> _YOUR GOAL_
The lines from the start of the records through the one containing "19 reactions and 29 genes." are to be restated word for word; please include both ends.
========
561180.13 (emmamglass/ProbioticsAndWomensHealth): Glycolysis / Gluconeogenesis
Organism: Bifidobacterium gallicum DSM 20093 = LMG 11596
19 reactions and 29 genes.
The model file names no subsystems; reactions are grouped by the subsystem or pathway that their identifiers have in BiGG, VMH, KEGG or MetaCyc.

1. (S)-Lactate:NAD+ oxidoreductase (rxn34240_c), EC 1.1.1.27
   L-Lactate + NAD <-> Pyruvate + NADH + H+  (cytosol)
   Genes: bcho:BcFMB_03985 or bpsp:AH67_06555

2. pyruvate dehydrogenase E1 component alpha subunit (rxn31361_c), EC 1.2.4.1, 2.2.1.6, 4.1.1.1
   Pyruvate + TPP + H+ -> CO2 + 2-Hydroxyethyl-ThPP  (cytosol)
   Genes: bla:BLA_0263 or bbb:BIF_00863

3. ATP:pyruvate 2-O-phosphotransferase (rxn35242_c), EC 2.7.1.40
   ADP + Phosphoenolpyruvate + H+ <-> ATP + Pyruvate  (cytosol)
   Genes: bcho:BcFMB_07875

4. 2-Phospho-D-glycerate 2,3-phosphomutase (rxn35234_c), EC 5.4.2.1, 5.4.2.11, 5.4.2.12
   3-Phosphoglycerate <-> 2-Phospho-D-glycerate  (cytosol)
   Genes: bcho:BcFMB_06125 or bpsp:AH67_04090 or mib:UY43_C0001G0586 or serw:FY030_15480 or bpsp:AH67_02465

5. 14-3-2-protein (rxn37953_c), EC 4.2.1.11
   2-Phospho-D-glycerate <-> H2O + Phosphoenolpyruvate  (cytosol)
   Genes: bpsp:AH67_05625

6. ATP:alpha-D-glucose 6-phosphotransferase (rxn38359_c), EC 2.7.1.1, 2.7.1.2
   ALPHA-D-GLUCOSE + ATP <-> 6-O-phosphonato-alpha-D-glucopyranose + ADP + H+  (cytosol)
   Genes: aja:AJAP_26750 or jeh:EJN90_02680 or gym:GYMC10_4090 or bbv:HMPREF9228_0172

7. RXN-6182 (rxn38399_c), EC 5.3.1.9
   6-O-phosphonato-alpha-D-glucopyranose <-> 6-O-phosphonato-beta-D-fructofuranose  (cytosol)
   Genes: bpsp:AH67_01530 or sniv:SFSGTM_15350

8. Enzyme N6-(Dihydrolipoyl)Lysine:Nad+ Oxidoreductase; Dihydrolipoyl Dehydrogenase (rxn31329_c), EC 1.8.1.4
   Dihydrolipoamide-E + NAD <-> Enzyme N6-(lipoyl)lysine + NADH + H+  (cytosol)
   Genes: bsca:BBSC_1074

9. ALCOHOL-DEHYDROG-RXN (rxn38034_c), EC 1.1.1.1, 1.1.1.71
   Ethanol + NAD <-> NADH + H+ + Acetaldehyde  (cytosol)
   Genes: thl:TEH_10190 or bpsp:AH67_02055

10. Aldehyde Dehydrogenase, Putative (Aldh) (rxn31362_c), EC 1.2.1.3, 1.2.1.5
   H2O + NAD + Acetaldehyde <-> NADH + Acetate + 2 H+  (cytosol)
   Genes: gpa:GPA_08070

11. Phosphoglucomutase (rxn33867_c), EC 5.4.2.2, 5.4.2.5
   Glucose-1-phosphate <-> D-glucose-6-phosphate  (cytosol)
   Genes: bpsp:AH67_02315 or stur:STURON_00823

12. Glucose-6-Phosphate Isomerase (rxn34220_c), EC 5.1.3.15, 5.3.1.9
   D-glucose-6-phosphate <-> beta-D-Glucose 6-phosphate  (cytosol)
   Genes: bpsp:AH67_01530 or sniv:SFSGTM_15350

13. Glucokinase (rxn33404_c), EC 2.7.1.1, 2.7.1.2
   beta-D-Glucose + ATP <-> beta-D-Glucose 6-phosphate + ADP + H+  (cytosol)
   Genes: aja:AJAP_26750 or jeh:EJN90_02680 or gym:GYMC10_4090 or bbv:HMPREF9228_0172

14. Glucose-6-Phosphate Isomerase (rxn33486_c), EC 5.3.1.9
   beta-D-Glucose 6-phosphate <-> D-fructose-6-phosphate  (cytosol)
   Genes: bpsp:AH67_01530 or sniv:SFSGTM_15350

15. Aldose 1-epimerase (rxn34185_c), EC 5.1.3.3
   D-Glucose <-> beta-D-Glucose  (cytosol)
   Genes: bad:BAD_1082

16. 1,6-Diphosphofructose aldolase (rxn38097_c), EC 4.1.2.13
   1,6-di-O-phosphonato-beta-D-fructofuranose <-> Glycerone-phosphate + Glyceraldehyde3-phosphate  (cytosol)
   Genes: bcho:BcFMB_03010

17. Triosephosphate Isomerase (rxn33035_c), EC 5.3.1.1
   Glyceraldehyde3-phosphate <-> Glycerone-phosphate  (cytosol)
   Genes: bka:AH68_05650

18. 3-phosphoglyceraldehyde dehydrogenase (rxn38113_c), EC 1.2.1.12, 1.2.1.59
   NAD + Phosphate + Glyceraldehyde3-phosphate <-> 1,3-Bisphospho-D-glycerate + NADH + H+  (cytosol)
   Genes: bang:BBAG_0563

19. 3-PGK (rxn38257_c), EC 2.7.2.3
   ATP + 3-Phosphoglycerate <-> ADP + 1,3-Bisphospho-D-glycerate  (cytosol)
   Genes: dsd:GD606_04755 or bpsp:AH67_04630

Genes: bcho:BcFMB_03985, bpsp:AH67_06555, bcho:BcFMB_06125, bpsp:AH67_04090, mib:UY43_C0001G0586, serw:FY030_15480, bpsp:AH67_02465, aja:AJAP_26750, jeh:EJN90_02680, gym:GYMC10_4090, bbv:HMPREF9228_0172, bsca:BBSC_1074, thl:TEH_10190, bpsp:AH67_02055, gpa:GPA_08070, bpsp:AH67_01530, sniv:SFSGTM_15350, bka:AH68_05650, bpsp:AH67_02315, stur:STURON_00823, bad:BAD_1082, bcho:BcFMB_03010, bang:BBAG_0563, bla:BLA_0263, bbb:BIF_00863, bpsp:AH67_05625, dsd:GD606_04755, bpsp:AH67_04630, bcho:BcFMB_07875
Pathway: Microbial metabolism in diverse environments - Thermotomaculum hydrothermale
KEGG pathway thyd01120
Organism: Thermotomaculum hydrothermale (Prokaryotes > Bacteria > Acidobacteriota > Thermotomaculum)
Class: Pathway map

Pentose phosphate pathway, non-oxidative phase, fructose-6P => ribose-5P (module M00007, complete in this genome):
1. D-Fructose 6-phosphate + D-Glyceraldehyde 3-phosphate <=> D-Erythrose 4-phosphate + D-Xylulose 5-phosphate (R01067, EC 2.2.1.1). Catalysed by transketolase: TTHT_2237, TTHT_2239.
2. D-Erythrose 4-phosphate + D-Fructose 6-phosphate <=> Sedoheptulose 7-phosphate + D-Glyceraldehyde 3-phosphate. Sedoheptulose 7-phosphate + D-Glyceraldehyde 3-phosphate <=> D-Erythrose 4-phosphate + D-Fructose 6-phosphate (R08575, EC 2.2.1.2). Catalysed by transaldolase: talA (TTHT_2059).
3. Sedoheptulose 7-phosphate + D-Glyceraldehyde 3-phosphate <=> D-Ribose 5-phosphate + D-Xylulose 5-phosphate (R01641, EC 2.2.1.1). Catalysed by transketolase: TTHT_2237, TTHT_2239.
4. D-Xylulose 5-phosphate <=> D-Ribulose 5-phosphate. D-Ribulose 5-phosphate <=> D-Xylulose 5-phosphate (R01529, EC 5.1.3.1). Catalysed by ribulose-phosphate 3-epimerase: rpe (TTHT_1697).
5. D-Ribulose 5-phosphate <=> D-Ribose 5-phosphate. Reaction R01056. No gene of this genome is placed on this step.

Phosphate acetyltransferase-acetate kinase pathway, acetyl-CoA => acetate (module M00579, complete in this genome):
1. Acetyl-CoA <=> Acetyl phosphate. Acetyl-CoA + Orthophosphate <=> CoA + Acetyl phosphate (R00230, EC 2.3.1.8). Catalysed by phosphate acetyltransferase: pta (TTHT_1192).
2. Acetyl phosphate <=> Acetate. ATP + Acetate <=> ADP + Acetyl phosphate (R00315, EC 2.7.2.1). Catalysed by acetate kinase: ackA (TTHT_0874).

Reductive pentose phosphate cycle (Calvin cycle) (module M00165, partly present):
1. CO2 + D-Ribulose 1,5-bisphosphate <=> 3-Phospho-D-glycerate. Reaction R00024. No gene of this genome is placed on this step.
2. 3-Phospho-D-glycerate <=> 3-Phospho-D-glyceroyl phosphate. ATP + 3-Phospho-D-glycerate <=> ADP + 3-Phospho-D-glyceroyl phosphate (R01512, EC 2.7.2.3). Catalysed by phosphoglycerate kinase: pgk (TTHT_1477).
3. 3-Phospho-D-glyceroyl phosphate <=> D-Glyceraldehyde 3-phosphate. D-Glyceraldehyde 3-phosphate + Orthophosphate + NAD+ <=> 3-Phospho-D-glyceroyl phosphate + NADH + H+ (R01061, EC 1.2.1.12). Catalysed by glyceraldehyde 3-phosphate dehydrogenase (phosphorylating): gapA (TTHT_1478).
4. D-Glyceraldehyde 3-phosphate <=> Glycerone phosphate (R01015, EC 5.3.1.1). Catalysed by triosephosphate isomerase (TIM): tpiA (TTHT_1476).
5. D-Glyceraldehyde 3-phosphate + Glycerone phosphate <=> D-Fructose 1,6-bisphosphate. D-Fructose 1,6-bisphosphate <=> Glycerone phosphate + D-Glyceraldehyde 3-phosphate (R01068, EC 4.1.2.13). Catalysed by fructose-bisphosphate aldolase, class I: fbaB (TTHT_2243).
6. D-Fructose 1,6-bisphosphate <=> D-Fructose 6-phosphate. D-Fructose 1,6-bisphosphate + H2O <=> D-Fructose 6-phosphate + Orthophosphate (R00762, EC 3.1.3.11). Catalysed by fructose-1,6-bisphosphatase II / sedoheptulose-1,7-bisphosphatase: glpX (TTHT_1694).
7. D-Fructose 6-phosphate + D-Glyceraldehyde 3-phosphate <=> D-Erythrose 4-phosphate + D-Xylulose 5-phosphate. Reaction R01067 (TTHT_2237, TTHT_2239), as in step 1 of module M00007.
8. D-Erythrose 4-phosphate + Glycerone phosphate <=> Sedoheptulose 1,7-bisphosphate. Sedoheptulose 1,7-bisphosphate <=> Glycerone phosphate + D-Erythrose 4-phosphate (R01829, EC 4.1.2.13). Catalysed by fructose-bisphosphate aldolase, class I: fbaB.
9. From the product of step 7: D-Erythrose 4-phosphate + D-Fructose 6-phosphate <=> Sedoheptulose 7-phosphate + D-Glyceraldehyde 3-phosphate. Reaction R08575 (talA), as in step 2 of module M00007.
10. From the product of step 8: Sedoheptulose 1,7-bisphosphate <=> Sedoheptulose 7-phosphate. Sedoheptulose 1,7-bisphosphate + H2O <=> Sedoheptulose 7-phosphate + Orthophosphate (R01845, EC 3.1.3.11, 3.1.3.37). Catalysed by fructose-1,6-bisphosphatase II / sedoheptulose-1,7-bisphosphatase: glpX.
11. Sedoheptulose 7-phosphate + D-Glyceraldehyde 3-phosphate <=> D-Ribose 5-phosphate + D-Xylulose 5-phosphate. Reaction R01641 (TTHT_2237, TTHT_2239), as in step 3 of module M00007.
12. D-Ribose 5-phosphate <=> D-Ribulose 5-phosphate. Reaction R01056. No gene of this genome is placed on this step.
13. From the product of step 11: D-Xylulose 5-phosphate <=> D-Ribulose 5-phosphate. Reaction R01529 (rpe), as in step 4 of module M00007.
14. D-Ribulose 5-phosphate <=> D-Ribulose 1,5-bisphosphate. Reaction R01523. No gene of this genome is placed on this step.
========
> _ANSWER TO THE EXERCISE_
561180.13 (emmamglass/ProbioticsAndWomensHealth): Glycolysis / Gluconeogenesis
Organism: Bifidobacterium gallicum DSM 20093 = LMG 11596
19 reactions and 29 genes.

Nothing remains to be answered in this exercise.